Philippe Vi défendra-t-il le respect des droits humains du peuple sahraoui face à Mohamed Vi lors de sa visite au Maroc ? Lettre ouverte au roi d'Espagne

12-02-2019 tlaxcala-int.org 6 min #152082

 CEAS-Sáhara

Felipe et Letizia, le couple régnant de la monarchie espagnole, effectueront un voyage d'État au Maroc les 13 et 14 février, à l'invitation du Roi Mohamed VI, comme l'a annoncé lundi le ministère des Affaires étrangères, de l'UE et de la Coopération. Ils seront accompagnés de cinq ministres - Affaires étrangères, Intérieur, Agriculture, Culture et Commerce - et d'un secrétaire d'Etat - Énergie - qui signeront des accords politiques avec leurs homologues marocains. Voici le communiqué de la Coordination d'Etat des associations de solidarité avec le Sahara, CEAS-Sahara, qui coordonne plus de 200 associations de solidarité avec le peuple sahraoui dans l'État espagnol.-Tlaxcala

Don Felipe, nous nous adressons à vous, une fois de plus, en tant que Roi d'Espagne et chef de l'Etat avec l'espoir que, dans la mesure de vos possibilités, vous contribuerez à la recherche d'une solution définitive à un conflit que l'État espagnol a créé et que, par responsabilité historique et obligation juridique, il doit contribuer à résoudre : la décolonisation du Sahara occidental.

Il y a 44 ans, avant la "Marche verte" marocaine sur le Sahara occidental, quelque chose d'inattendu s'est produit à El Ayoun : la visite du Prince Juan Carlos, chef de l'Etat par intérim suite à la grave maladie du dictateur Franco. Il a alors dit aux commandants militaires que l'armée espagnole conserverait intact son prestige et son honneur, qu'ils tiendraient les promesses faites aux Sahraouis de décider librement de leur destin, et qu'en tant que citoyens espagnols, représentés au parlement, ceux-ci n'étaient pas seuls. Mais ses paroles n'ont pas duré longtemps, presque deux semaines plus tard nous les avons enfermés dans leurs quartiers entre des barbelés et les avons livrés à l'envahisseur marocain.

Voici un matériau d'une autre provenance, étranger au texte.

# Two-component system - Thiomicrolovo zhangzhouensis
KEGG pathway tzh02020
Organism: Thiomicrolovo zhangzhouensis (Prokaryotes > Bacteria > Campylobacterota > Thiomicrolovo)
Only part of this genome's gene assignments is listed here.
Class: Environmental Information Processing > Signal transduction

Two-component signal transduction systems enable bacteria to sense, respond, and adapt to changes in their environment or in their intracellular state. Each two-component system consists of a sensor protein-histidine kinase (HK) and a response regulator (RR). In the prototypical two-component pathway, the sensor HK phosphorylates its own conserved His residue in response to a signal(s) in the environment. Subsequently, the phosphoryl group of HK is transferred onto a specific Asp residue on the RR. The activated RR can then effect changes in cellular physiology, often by regulating gene expression. Two-component pathways thus often enable cells to sense and respond to stimuli by inducing changes in transcription.

[Genes]
ccoN (WCX18_01005): cytochrome c oxidase cbb3-type subunit I [K00404; EC 7.1.1.9]
ccoO (WCX18_01010): cytochrome c oxidase cbb3-type subunit II [K00405]
WCX18_01020: c-type cytochrome [K00406]
petA (WCX18_01875): ubiquinol-cytochrome c reductase iron-sulfur subunit [K00411; EC 7.1.1.8]
cydB (WCX18_01595): cytochrome bd ubiquinol oxidase subunit II [K00426; EC 7.1.1.7]
WCX18_10185: alkaline phosphatase D family protein [K01113; EC 3.1.3.1]
wecB (WCX18_11490): UDP-N-acetylglucosamine 2-epimerase (non-hydrolysing) [K01791; EC 5.1.3.14]
glnA (WCX18_02130): glutamine synthetase [K01915; EC 6.3.1.2]
pstS (WCX18_09860): phosphate transport system substrate-binding protein [K02040]
dnaA (WCX18_00005): chromosomal replication initiator protein [K02313]
nifA (WCX18_07415): Nif-specific regulatory protein [K02584]
rpoN (WCX18_07465): RNA polymerase sigma-54 factor [K03092]
WCX18_09875: ATP-binding protein [K07678; EC 2.7.13.3]
WCX18_05075: 4Fe-4S dicluster domain-containing protein [K08358]
dctP (WCX18_06450): TRAP-type transport system periplasmic protein [K11688]
WCX18_09730: polysaccharide biosynthesis tyrosine autokinase [K16692; EC 2.7.10.3]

La honte de la trahison et de l'abandon d'un peuple qui avait une carte d'identité espagnole, qui vivait dans la 53ème province espagnole, continue. Il est temps que le chef de l'État répare les dommages que l'Espagne a causés à un peuple qui parle notre langue, qui aime notre pays et que nous aimons aussi. La tragédie du Sahara occidental, dernière colonie d'Afrique, est notre affaire, ce sont nos réfugiés et nous avons une grande responsabilité envers eux. Le conflit sahraoui trouvera une solution si l'État espagnol et l'Europe ne ferment pas les yeux sur l'occupation, l'intransigeance et l'impunité marocaines. Le respect des droits humains doit être exigé ; le respect des arrêts de la Cour de justice de l'Union européenne et du droit international doit primer sur les intérêts économiques.

Votre voyage au Maroc avec un grand nombre d'hommes d'affaires espagnols, est une grande occasion de défendre devant le roi Mohamed VI les droits humains des militants sahraouis emprisonnés dans les prisons marocaines, comme les condamnés de Gdeim Izik, purgeant des peines allant jusqu'à la prison à vie. Vous qui avez évoqué à maintes reprises la défense des droits humains, vous avez maintenant l'occasion de parler du Sahara occidental, où ils sont systématiquement violés avec le silence complice de l'Espagne.

Nous exigeons que les droits du peuple sahraoui ne soient pas utilisés comme une "monnaie d'échange " pour s'entendre avec le Maroc. Les intérêts des entreprises espagnoles ne peuvent servir d'excuse face à cette réalité grave et injuste. La sentence ferme de la Cour de justice de l'Union européenne du 21 décembre 2016 et les deux sentences suivantes de 2018 doivent être respectées, qui établissent que, "compte tenu du statut séparé et distinct reconnu au territoire du Sahara occidental en vertu de la Charte des Nations Unies et du principe de l'autodétermination des peuples", les accords d'association et de libéralisation entre le Maroc et tout autre pays ne peuvent être appliqués au territoire du Sahara Occidental, par rapport à l'exploitation de ses ressources naturelles, sans le consentement de son peuple, convertie ainsi en simple pillage, illégal et extrêmement cruel, vu la situation humanitaire du peuple sahraoui.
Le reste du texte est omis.